O enredo coloca em cena as discussões sobre o Ato de Anatomia de 1830, um ponto crucial para o comércio de cadáveres e a formação médica. A narrativa o apresenta como uma batalha entre o cristianismo tradicional e as forças da modernidade, porém não se compromete a apoiar um lado. O lado cristão é retratado de forma negativa, com seu protagonista, Eliot Cowan, revelando-se um hipócrita. Por outro lado, o materialismo é representado através de Sir Robert Peel e dois cirurgiões, que são caricaturas extremas do cientista cínico e do estuprador, respectivamente. Mary Shelley é apresentada como personagem, seu livro aparece algumas vezes em cena, tal como uma representação teatral da obra-prima da escritora, em segundo plano por aqui, haja vista o protagonismo da figura ficcional de Sean Bean.
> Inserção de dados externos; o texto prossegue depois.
Menaquinone biosynthesis in Meiothermus ruber DSM 1279

Genome GCF_000024425.1 (Deinococcota); 6 of 12 orthologous groups present.

- MenH, 2-succinyl-6-hydroxy-2,4-cyclohexadiene-1-carboxylate synthase (COG0596; EC 4.2.99.20): MRUB_RS03225 (WP_013012922.1, 237 aa), MRUB_RS03675 (WP_013013010.1, 286 aa), MRUB_RS07775 (WP_013013795.1, 285 aa), MRUB_RS08485 (WP_013013936.1, 267 aa), MRUB_RS09675 (WP_013014167.1, 354 aa), MRUB_RS13515 (WP_013014938.1, 266 aa)
- MenE/FadK, O-succinylbenzoic acid-CoA ligase (COG0318; EC 6.2.1.26): MRUB_RS08085 (WP_013013856.1, 561 aa), MRUB_RS08480 (WP_013013935.1, 491 aa), MRUB_RS14995 (WP_013015224.1, 537 aa)
- FadM, 1,4-dihydroxy-2-naphthoyl-CoA hydrolase (COG0824; EC 3.1.2.28): MRUB_RS05730 (WP_013013416.1, 135 aa), MRUB_RS06145 (WP_013013492.1, 134 aa), MRUB_RS08020 (WP_013013843.1, 134 aa), MRUB_RS14070 (WP_015586664.1, 136 aa)
- MqnA, Chorismate dehydratase (COG1427; EC 4.2.1.151): MRUB_RS03985 (WP_013013071.1, 270 aa)
- MtnN, Futalosine hydrolase (COG0775; EC 3.2.2.26): MRUB_RS04995 (WP_013013270.1, 222 aa), MRUB_RS05335 (WP_024050047.1, 225 aa)
- MqnD, 1,4-dihydroxy-6-naphtoate synthase (COG2107; EC 4.1.-.-): MRUB_RS04470 (WP_013013169.1, 272 aa)
Not found in this genome: MenF (COG1169), MenD (COG1165), MenC (COG1441), MenB (COG0447), MenA (COG1575), Add (COG1816)
Sphingolipid metabolism in Sus scrofa

Class: Lipid metabolism. Proteins placed by automatic annotation (unreviewed entries).

Member: ceramide glucosyltransferase (EC 2.4.1.80). Genes: UGCG (I3LPG3)
  an N-acylsphing-4-enine + UDP-alpha-D-glucose = a beta-D-glucosyl-(1<->1')-N-acylsphing-4-enine + UDP + H(+) [RHEA:12088]
  UDP-alpha-D-xylose + an N-acylsphing-4-enine = a beta-D-xylosyl-(1<->1')-N-acylsphing-4-enine + UDP + H(+) [RHEA:70243]
  N-(9Z-octadecenoyl)-sphing-4-enine + UDP-alpha-D-xylose = beta-D-xylosyl-(1<->1')-N-(9Z-octadecenoyl)-sphing-4-enine + UDP + H(+) [RHEA:70247]
Member: sphingomyelin phosphodiesterase (EC 3.1.4.12). Genes: SMPD5 (A0A5G2QYK0)
  a sphingomyelin + H2O = phosphocholine + an N-acylsphing-4-enine + H(+) [RHEA:19253]
  an N-(acyl)-sphingosylphosphocholine + H2O = an N-acyl-sphingoid base + phosphocholine + H(+) [RHEA:45300]
  1-O-octadecyl-sn-glycero-3-phosphocholine + H2O = 1-O-octadecyl-sn-glycerol + phosphocholine + H(+) [RHEA:39923]
  a sphingosylphosphocholine + H2O = a sphingoid base + phosphocholine + H(+) [RHEA:45296]
  1-hexadecanoyl-sn-glycero-3-phosphocholine + H2O = 1-hexadecanoyl-sn-glycerol + phosphocholine + H(+) [RHEA:41119]
  N-(hexadecanoyl)-sphing-4-enine-1-phosphocholine + H2O = N-hexadecanoylsphing-4-enine + phosphocholine + H(+) [RHEA:45644]
Member: sphingomyelin phosphodiesterase (EC 3.1.4.12). Genes: SMPD5 (F1RSL3)
  a sphingomyelin + H2O = phosphocholine + an N-acylsphing-4-enine + H(+) [RHEA:19253]
  an N-(acyl)-sphingosylphosphocholine + H2O = an N-acyl-sphingoid base + phosphocholine + H(+) [RHEA:45300]
  1-hexadecanoyl-sn-glycero-3-phosphocholine + H2O = 1-hexadecanoyl-sn-glycerol + phosphocholine + H(+) [RHEA:41119]
  1-O-octadecyl-sn-glycero-3-phosphocholine + H2O = 1-O-octadecyl-sn-glycerol + phosphocholine + H(+) [RHEA:39923]
  a sphingosylphosphocholine + H2O = a sphingoid base + phosphocholine + H(+) [RHEA:45296]
  N-(hexadecanoyl)-sphing-4-enine-1-phosphocholine + H2O = N-hexadecanoylsphing-4-enine + phosphocholine + H(+) [RHEA:45644]
Member: sphingomyelin phosphodiesterase (EC 3.1.4.12). Genes: SMPD3 (A0A287AXH1)
  a sphingomyelin + H2O = phosphocholine + an N-acylsphing-4-enine + H(+) [RHEA:19253]
  an N-(acyl)-sphingosylphosphocholine + H2O = an N-acyl-sphingoid base + phosphocholine + H(+) [RHEA:45300]
  1-hexadecanoyl-sn-glycero-3-phosphocholine + H2O = 1-hexadecanoyl-sn-glycerol + phosphocholine + H(+) [RHEA:41119]
  1-O-octadecyl-sn-glycero-3-phosphocholine + H2O = 1-O-octadecyl-sn-glycerol + phosphocholine + H(+) [RHEA:39923]
  a sphingosylphosphocholine + H2O = a sphingoid base + phosphocholine + H(+) [RHEA:45296]
  N-(hexadecanoyl)-sphing-4-enine-1-phosphocholine + H2O = N-hexadecanoylsphing-4-enine + phosphocholine + H(+) [RHEA:45644]
  N-(15Z-tetracosenoyl)sphing-4-enine-1-phosphocholine + H2O = N-(15Z-tetracosenoyl)-sphing-4-enine + phosphocholine + H(+) [RHEA:45320]
  N-(tetracosanoyl)-sphing-4-enine-1-phosphocholine + H2O = N-tetracosanoyl-sphing-4-enine + phosphocholine + H(+) [RHEA:45324]
Member: ceramidase (EC 3.5.1.23). Genes: ACER3 (F1SUK8), ACER2 (A0A287A341), ACER1 (A0A287BQZ5)
  an N-acylsphing-4-enine + H2O = sphing-4-enine + a fatty acid [RHEA:20856]
  N-(9Z-octadecenoyl)-sphing-4-enine + H2O = sphing-4-enine + (9Z)-octadecenoate [RHEA:41299]
  an N-acylsphinganine + H2O = sphinganine + a fatty acid [RHEA:33551]
Member: sphingosine N-acyltransferase (EC 2.3.1.24). Genes: A9QW67, CERS4 (D0G774), CERS2 (A0A287AB79)
  sphing-4-enine + a fatty acyl-CoA = an N-acylsphing-4-enine + CoA + H(+) [RHEA:23768]
  sphinganine + octadecanoyl-CoA = N-(octadecanoyl)-sphinganine + CoA + H(+) [RHEA:36547]
  hexacosanoyl-CoA + sphinganine = N-hexacosanoylsphinganine + CoA + H(+) [RHEA:33351]
  eicosanoyl-CoA + sphinganine = N-eicosanoylsphinganine + CoA + H(+) [RHEA:36555]
  tetracosanoyl-CoA + sphinganine = N-tetracosanoylsphinganine + CoA + H(+) [RHEA:33591]
  docosanoyl-CoA + sphinganine = N-docosanoylsphinganine + CoA + H(+) [RHEA:36535]
  sphing-4-enine + octadecanoyl-CoA = N-octadecanoylsphing-4-enine + CoA + H(+) [RHEA:36691]
Member: sphingosine N-acyltransferase (EC 2.3.1.24). Genes: CERS5 (I3LQ11), CERS4 (A0A286ZL62), CERS2 (A0A286ZR11), CERS3 (A0A4X1UI88)
  sphing-4-enine + a fatty acyl-CoA = an N-acylsphing-4-enine + CoA + H(+) [RHEA:23768]
  sphinganine + octadecanoyl-CoA = N-(octadecanoyl)-sphinganine + CoA + H(+) [RHEA:36547]
  hexacosanoyl-CoA + sphinganine = N-hexacosanoylsphinganine + CoA + H(+) [RHEA:33351]
  eicosanoyl-CoA + sphinganine = N-eicosanoylsphinganine + CoA + H(+) [RHEA:36555]
  docosanoyl-CoA + sphinganine = N-docosanoylsphinganine + CoA + H(+) [RHEA:36535]
  tetracosanoyl-CoA + sphinganine = N-tetracosanoylsphinganine + CoA + H(+) [RHEA:33591]
  sphing-4-enine + octadecanoyl-CoA = N-octadecanoylsphing-4-enine + CoA + H(+) [RHEA:36691]
Member: sphingosine N-acyltransferase (EC 2.3.1.24). Genes: LASS6 (A8DD96), CERS2 (A0A287A843), CERS5 (A0A287A937), CERS6 (A0A4X1VKE3)
  sphinganine + octadecanoyl-CoA = N-(octadecanoyl)-sphinganine + CoA + H(+) [RHEA:36547]
  sphing-4-enine + a fatty acyl-CoA = an N-acylsphing-4-enine + CoA + H(+) [RHEA:23768]
  hexacosanoyl-CoA + sphinganine = N-hexacosanoylsphinganine + CoA + H(+) [RHEA:33351]
  eicosanoyl-CoA + sphinganine = N-eicosanoylsphinganine + CoA + H(+) [RHEA:36555]
  docosanoyl-CoA + sphinganine = N-docosanoylsphinganine + CoA + H(+) [RHEA:36535]
  tetracosanoyl-CoA + sphinganine = N-tetracosanoylsphinganine + CoA + H(+) [RHEA:33591]
  sphing-4-enine + octadecanoyl-CoA = N-octadecanoylsphing-4-enine + CoA + H(+) [RHEA:36691]
Other members. Genes: CERS4 (F6Q4P5), UGCG (K9J4P0), SPTSSB (A0A5G2RLJ3)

Confrontos políticos, exploração sexual de menores, abuso de poder e outras temáticas gravitam em torno dos 12 episódios, seis em cada temporada, mas a falta de um ritmo mais dinâmico e a necessidade de empacotar tantos personagens imponentes torna o exercício criativo demasiadamente cansativo para o espectador.

Na primeira temporada, começamos com o protagonista e sua equipe, abismados, ao encontrar um cadáver em decomposição às margens do rio Tâmisa. O bizarro aqui é a percepção de que o corpo é uma montagem feita de partes de várias crianças. Essa descoberta macabra leva Marlott a uma investigação que o coloca no caminho de charlatões, cientistas, religiosos e aristocratas, enquanto lida com suas próprias tragédias pessoais. Sean Bean, um ator de carreira sólida, entrega um desempenho convincente e carismático como o inspetor. Richie Campbell como Nightingale, o parceiro de Marlott, e Vanessa Kirby como Lady Jemima Hervey, uma aristocrata com segredos próprios, também entregam desempenhos dramáticos que complementam bem o protagonista. O roteiro, frequentemente sombrio e introspectivo, destaca a degradação ambiental e social de uma Londres e se preocupa em mostrar o impacto visceral das desigualdades sociais e das condições de vida da época, numa mixagem de realismo associado aos elementos gráficos do horror gótico. Em linhas gerais, o primeiro ano traça um estudo sobre a monstruosidade humana disfarçada de progresso científico, fazendo uma crítica social relevante, mas perdida na quantidade de subtramas que desalinham o ponto nevrálgico da narrativa. Assumida pelo streaming Netflix em seu segundo ano, a produção reinicia alguns pontos do período antecessor e traz o mesmo clima de paranoia, violência e criminalidade, agora voltada aos assassinatos de figuras religiosas, numa aposta dos realizadores em questões que envolvem profanações do ambiente cristão, também consumido pela corrupção e pela ambição de poder.

É tudo muito estiloso e repleto de boas intenções. Há esmero estético, os diálogos são elegantes, mas o excesso de tramas paralelas e o interesse em mesclar tantas figuras históricas em um só enredo, um esquema de erudição que é puro gozo psicanalítico para quem possui amplo repertório cultural, acaba por fazer a série se perder e, nesses desencontros, nos entediar. Diante do exposto inicialmente, à medida que o protagonista se aprofunda no mistério, ele encontra uma série de personagens intrigantes, cada um com suas próprias motivações e segredos. O ambiente vitoriano, meticulosamente retratado pelo design de produção de Ashleigh Jeffers, cria uma excepcional atmosfera sombria e opressiva que complementam o tom da narrativa, pois nos ajuda a refletir sobre as ansiedades sociais da época em relação à inovação científica e à ética, mas ainda assim, não é um recurso suficiente em uma produção que depende do texto e do desenvolvimento dos arcos narrativos para funcionar.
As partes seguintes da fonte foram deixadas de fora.